[Collection entries]
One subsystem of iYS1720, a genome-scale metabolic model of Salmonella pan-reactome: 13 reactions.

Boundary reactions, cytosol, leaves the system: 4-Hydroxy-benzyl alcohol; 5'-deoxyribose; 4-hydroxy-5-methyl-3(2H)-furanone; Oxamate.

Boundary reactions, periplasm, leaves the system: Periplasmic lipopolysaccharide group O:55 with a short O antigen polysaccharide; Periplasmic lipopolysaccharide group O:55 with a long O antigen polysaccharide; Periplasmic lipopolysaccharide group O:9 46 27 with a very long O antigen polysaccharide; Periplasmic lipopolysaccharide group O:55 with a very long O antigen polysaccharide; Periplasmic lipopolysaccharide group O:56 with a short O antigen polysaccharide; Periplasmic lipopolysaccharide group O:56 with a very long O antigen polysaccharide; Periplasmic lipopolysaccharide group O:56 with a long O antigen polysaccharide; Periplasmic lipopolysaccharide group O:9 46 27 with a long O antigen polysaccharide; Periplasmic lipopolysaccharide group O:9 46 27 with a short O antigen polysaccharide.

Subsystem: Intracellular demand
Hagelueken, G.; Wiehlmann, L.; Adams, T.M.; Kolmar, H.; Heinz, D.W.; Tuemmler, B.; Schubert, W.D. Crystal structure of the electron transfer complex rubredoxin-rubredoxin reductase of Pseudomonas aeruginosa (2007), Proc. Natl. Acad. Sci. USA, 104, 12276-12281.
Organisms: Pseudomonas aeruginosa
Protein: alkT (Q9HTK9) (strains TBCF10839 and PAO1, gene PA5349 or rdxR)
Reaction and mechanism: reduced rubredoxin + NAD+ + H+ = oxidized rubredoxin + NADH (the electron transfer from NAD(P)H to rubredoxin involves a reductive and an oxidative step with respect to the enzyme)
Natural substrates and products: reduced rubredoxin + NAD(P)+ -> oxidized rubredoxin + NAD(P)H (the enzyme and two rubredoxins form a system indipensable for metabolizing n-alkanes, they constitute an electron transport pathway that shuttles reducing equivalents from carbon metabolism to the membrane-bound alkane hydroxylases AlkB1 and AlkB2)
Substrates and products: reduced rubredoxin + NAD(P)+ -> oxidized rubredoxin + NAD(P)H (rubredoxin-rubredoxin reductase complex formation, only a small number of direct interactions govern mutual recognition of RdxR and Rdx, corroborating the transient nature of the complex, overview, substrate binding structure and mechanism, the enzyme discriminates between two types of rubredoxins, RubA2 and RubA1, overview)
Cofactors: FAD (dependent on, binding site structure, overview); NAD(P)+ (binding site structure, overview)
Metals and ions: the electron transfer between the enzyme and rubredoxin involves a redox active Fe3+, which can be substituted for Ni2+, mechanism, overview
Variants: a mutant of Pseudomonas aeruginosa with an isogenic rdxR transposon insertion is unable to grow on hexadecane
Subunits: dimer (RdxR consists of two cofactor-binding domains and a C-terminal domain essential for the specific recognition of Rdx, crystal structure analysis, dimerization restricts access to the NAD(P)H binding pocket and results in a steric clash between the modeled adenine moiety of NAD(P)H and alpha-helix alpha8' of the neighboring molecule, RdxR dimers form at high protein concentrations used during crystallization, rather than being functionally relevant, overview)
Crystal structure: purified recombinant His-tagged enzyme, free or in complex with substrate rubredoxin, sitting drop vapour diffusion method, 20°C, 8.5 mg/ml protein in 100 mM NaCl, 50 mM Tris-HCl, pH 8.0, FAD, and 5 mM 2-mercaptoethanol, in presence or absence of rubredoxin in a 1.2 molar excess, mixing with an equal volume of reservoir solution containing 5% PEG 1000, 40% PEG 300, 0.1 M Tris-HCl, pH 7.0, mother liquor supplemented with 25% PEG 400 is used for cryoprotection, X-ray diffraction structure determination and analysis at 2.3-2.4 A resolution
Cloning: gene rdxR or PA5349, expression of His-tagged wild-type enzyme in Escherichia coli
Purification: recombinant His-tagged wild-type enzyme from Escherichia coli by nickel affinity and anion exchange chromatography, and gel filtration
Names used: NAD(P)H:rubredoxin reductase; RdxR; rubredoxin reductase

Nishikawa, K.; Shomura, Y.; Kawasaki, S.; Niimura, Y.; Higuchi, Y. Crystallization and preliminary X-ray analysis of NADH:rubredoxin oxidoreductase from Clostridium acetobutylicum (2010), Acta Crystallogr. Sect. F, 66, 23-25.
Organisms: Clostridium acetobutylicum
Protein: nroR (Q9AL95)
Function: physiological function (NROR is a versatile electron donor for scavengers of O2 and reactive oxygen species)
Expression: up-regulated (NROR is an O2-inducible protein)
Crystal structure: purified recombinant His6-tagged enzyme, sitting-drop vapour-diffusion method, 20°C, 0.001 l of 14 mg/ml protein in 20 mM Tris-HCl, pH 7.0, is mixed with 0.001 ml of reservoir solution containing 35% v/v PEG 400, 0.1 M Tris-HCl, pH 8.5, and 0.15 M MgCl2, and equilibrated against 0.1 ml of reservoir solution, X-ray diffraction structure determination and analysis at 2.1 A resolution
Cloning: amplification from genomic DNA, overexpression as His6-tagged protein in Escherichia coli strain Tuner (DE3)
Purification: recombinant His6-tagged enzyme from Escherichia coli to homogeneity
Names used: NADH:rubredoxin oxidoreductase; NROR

...

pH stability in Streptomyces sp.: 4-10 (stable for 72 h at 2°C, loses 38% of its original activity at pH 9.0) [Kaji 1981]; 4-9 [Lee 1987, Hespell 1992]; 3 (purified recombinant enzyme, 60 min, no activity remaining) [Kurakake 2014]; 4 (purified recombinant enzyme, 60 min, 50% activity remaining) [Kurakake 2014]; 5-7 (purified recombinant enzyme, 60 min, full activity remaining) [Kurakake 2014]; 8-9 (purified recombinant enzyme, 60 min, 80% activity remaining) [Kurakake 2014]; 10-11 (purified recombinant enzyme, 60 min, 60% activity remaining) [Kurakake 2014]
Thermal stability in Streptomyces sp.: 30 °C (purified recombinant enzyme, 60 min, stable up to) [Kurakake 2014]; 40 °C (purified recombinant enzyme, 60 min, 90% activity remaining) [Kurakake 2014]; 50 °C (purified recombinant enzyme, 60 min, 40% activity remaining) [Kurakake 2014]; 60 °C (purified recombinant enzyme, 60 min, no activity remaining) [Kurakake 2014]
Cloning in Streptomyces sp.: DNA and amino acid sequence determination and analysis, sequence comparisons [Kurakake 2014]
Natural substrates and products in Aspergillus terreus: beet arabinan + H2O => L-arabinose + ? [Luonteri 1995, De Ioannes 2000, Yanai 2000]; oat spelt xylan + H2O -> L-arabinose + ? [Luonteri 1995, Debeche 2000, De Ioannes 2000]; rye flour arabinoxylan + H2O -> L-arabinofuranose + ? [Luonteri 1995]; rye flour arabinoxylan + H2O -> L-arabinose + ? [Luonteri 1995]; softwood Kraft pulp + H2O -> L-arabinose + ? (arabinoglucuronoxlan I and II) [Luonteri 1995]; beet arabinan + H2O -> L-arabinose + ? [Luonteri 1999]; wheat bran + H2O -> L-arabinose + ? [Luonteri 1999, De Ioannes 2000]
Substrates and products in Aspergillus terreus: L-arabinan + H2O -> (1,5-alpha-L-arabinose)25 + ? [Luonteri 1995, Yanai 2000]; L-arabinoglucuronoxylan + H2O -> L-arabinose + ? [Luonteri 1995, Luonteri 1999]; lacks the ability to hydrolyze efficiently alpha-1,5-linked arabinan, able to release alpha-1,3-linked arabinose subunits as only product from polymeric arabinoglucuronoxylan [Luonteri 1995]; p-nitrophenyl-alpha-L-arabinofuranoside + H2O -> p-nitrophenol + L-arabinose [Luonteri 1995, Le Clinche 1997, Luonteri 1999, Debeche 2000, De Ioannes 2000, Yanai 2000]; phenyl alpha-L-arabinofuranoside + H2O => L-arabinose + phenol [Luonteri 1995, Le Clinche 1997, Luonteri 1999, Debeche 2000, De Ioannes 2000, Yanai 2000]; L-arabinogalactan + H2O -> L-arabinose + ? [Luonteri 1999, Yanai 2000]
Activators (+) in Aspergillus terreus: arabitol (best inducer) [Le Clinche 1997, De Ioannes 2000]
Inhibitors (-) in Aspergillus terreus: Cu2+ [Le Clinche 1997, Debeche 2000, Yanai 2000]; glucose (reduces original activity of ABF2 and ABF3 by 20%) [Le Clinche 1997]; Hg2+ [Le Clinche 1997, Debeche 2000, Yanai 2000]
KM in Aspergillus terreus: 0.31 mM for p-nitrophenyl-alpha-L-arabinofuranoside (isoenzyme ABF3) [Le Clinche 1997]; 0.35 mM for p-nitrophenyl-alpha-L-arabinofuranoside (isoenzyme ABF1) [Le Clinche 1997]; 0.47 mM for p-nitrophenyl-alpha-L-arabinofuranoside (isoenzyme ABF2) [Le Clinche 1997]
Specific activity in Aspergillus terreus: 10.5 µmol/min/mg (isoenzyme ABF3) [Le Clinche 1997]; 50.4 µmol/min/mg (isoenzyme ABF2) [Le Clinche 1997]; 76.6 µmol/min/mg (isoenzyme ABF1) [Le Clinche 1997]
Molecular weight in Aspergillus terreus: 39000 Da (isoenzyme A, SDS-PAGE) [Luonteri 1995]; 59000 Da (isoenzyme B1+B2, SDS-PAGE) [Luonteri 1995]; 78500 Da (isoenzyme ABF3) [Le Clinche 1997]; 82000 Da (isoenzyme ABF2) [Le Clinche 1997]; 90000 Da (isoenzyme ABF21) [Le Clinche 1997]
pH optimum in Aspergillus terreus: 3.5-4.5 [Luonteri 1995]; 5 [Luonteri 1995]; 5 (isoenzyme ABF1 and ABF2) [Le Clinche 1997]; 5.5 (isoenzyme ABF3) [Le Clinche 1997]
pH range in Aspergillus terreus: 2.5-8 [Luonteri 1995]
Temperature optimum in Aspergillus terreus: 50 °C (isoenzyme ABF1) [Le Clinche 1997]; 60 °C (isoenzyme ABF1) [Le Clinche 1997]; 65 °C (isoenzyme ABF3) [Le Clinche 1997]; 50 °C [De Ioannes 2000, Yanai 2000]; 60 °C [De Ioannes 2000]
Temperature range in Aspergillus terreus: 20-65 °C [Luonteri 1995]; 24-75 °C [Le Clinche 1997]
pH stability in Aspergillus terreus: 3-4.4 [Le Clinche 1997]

### Work item
Gather from the entries above all lines that include the string "activity".

### Problem solution
pH stability in Streptomyces sp.: 4-10 (stable for 72 h at 2°C, loses 38% of its original activity at pH 9.0) [Kaji 1981]; 4-9 [Lee 1987, Hespell 1992]; 3 (purified recombinant enzyme, 60 min, no activity remaining) [Kurakake 2014]; 4 (purified recombinant enzyme, 60 min, 50% activity remaining) [Kurakake 2014]; 5-7 (purified recombinant enzyme, 60 min, full activity remaining) [Kurakake 2014]; 8-9 (purified recombinant enzyme, 60 min, 80% activity remaining) [Kurakake 2014]; 10-11 (purified recombinant enzyme, 60 min, 60% activity remaining) [Kurakake 2014]
Thermal stability in Streptomyces sp.: 30 °C (purified recombinant enzyme, 60 min, stable up to) [Kurakake 2014]; 40 °C (purified recombinant enzyme, 60 min, 90% activity remaining) [Kurakake 2014]; 50 °C (purified recombinant enzyme, 60 min, 40% activity remaining) [Kurakake 2014]; 60 °C (purified recombinant enzyme, 60 min, no activity remaining) [Kurakake 2014]
Inhibitors (-) in Aspergillus terreus: Cu2+ [Le Clinche 1997, Debeche 2000, Yanai 2000]; glucose (reduces original activity of ABF2 and ABF3 by 20%) [Le Clinche 1997]; Hg2+ [Le Clinche 1997, Debeche 2000, Yanai 2000]
Specific activity in Aspergillus terreus: 10.5 µmol/min/mg (isoenzyme ABF3) [Le Clinche 1997]; 50.4 µmol/min/mg (isoenzyme ABF2) [Le Clinche 1997]; 76.6 µmol/min/mg (isoenzyme ABF1) [Le Clinche 1997]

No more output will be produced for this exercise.